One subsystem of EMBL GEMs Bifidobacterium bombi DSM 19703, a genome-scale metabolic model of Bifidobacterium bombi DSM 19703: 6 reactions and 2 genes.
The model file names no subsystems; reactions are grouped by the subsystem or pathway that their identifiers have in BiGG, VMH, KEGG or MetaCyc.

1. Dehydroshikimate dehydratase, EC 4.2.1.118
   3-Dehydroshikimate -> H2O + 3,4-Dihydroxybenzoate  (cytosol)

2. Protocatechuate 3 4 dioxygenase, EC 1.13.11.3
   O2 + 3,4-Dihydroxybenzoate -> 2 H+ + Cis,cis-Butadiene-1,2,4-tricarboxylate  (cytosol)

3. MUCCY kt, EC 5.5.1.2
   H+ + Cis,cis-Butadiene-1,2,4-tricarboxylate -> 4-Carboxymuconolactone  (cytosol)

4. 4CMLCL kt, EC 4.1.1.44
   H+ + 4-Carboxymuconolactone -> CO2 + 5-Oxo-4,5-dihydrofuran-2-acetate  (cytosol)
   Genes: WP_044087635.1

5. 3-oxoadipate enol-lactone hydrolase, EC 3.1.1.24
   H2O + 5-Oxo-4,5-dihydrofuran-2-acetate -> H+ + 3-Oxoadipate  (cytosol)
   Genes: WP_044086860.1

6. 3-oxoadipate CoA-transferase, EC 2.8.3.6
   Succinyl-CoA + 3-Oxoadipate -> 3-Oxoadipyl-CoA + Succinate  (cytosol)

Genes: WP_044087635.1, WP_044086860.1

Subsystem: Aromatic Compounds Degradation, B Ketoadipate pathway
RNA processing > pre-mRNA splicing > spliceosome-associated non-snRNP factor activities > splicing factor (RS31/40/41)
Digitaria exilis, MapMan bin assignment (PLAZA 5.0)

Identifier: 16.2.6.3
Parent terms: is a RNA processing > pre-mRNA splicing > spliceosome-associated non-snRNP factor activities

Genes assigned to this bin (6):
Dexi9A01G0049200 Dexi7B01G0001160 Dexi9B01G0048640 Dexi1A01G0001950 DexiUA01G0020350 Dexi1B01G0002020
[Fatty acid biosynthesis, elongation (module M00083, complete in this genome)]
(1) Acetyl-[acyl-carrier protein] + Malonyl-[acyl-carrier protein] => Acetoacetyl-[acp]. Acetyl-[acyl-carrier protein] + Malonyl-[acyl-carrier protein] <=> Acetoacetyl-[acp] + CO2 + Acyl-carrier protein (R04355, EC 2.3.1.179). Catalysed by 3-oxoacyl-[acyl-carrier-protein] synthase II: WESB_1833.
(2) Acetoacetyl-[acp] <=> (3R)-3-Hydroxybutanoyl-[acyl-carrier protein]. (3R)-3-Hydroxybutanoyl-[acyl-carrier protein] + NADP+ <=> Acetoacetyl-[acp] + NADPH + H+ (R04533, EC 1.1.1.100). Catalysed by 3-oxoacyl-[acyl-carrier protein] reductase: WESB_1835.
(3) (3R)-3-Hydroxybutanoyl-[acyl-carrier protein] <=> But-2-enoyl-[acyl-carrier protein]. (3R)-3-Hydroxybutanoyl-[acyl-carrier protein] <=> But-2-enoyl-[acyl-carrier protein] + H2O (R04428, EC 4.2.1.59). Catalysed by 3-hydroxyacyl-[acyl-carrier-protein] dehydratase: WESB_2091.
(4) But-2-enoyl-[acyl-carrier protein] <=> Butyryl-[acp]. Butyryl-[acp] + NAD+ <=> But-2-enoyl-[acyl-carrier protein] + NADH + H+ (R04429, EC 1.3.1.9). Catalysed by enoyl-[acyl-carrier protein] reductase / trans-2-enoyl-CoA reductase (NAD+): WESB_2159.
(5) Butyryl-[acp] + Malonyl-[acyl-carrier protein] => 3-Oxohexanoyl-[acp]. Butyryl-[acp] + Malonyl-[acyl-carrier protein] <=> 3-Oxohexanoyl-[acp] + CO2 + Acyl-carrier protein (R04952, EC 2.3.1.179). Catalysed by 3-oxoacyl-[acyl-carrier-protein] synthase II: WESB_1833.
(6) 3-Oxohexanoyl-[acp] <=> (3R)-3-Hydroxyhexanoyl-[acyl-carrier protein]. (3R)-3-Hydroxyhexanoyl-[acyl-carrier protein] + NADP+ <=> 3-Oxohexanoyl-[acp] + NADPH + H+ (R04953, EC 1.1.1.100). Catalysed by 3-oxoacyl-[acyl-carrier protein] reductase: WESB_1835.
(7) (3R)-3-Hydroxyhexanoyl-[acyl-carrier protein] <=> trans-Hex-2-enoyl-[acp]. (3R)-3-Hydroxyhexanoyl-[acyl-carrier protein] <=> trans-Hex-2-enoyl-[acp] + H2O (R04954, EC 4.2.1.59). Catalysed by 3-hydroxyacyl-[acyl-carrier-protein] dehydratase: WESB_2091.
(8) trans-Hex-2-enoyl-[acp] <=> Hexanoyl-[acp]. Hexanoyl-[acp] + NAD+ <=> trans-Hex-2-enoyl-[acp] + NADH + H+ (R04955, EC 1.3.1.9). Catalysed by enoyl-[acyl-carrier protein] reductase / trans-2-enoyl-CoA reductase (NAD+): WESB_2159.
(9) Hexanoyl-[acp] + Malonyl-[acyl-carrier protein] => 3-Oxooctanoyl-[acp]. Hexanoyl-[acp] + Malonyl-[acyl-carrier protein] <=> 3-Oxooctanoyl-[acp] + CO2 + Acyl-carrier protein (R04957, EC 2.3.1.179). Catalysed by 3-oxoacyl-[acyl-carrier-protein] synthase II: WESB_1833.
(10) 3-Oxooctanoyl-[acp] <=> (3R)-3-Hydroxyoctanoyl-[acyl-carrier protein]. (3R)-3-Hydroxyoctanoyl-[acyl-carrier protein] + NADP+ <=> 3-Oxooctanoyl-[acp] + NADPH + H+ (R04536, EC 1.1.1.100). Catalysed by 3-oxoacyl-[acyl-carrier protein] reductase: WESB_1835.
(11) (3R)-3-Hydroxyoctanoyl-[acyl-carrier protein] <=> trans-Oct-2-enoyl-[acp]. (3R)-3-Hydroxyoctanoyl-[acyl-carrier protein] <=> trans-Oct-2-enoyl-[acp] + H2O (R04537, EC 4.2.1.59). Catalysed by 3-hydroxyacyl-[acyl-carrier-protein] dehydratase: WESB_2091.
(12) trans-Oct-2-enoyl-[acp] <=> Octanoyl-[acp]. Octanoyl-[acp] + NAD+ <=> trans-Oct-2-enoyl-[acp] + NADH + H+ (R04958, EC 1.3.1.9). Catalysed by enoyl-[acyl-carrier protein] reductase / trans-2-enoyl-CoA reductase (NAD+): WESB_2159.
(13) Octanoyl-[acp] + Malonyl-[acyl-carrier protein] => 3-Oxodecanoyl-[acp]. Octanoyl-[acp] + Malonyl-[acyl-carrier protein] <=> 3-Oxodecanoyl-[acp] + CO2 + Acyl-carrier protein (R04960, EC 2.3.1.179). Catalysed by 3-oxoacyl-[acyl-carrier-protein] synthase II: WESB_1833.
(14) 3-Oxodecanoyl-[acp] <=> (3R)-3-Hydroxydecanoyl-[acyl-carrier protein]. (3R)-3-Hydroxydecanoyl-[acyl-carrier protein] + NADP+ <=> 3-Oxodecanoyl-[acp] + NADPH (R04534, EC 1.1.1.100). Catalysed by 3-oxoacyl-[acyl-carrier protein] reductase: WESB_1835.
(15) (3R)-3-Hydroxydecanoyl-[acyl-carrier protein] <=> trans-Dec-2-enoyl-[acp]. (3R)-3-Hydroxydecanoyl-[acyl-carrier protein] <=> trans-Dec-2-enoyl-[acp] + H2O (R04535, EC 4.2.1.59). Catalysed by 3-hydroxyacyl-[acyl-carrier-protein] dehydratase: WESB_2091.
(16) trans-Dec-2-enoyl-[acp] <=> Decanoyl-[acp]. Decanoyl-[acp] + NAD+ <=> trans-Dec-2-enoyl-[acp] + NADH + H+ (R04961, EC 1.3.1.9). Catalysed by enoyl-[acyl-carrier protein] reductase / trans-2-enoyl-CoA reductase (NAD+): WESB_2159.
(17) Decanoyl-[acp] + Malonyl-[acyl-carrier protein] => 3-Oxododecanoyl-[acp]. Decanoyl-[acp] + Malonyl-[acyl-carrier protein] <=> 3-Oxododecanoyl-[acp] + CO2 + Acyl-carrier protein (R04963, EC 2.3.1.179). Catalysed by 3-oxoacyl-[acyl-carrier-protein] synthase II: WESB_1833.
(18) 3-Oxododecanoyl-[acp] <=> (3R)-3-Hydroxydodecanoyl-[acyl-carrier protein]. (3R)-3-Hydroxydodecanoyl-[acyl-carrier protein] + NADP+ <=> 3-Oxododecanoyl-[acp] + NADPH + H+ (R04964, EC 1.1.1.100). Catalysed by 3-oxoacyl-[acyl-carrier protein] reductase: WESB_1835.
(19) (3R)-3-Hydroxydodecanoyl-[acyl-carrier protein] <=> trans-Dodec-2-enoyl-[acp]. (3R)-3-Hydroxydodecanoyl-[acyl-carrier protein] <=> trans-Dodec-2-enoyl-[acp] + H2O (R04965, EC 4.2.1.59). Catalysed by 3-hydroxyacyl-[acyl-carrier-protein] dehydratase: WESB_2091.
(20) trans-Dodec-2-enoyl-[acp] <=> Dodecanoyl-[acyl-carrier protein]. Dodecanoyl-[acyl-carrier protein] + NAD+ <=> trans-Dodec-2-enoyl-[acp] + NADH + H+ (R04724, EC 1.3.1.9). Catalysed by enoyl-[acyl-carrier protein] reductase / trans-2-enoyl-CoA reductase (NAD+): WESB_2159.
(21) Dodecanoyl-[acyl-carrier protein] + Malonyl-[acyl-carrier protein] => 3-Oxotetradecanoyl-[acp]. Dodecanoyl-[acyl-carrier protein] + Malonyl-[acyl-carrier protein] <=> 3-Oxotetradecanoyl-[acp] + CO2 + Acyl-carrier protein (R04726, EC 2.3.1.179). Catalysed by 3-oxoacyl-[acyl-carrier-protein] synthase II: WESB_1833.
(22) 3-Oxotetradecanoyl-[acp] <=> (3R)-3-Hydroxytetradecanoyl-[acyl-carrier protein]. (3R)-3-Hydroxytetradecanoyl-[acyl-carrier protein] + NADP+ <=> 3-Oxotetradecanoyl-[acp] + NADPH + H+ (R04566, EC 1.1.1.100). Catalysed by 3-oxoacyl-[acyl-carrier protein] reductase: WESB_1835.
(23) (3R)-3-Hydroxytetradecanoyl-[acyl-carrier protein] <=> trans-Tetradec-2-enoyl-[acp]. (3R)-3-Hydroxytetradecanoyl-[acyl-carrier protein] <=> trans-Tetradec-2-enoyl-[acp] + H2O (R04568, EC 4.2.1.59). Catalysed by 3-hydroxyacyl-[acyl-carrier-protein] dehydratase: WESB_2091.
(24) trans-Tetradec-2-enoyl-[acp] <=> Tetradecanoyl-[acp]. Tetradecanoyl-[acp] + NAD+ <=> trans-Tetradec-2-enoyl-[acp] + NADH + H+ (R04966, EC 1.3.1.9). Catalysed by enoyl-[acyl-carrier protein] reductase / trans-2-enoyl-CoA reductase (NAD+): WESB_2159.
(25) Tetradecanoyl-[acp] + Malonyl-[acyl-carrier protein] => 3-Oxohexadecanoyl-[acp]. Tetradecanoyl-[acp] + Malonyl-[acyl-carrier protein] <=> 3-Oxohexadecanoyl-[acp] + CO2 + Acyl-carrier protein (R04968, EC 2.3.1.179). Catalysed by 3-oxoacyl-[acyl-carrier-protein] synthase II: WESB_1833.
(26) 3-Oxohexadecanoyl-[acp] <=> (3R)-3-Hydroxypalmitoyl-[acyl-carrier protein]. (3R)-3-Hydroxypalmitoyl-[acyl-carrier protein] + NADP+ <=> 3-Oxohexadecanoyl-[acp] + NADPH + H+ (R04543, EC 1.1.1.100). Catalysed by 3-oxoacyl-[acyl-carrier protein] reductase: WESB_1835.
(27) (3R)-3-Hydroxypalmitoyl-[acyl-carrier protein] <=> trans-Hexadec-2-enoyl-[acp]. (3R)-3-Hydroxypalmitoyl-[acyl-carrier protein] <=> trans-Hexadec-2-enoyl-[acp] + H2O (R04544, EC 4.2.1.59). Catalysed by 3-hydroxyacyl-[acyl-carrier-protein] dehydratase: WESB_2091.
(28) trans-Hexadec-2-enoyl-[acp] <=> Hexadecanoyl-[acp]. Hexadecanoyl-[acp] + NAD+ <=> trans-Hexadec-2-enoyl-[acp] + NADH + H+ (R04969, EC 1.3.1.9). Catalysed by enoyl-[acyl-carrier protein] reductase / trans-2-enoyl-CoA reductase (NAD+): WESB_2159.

---------------

* _Work item_:
Give back precisely the lines above that start at the line containing "The model file" and end at the line containing "3. MUCCY kt, EC 5.5.1.2", inclusive. No other lines belong in the output.

* _Solution to this exercise_:
The model file names no subsystems; reactions are grouped by the subsystem or pathway that their identifiers have in BiGG, VMH, KEGG or MetaCyc.

1. Dehydroshikimate dehydratase, EC 4.2.1.118
   3-Dehydroshikimate -> H2O + 3,4-Dihydroxybenzoate  (cytosol)

2. Protocatechuate 3 4 dioxygenase, EC 1.13.11.3
   O2 + 3,4-Dihydroxybenzoate -> 2 H+ + Cis,cis-Butadiene-1,2,4-tricarboxylate  (cytosol)

3. MUCCY kt, EC 5.5.1.2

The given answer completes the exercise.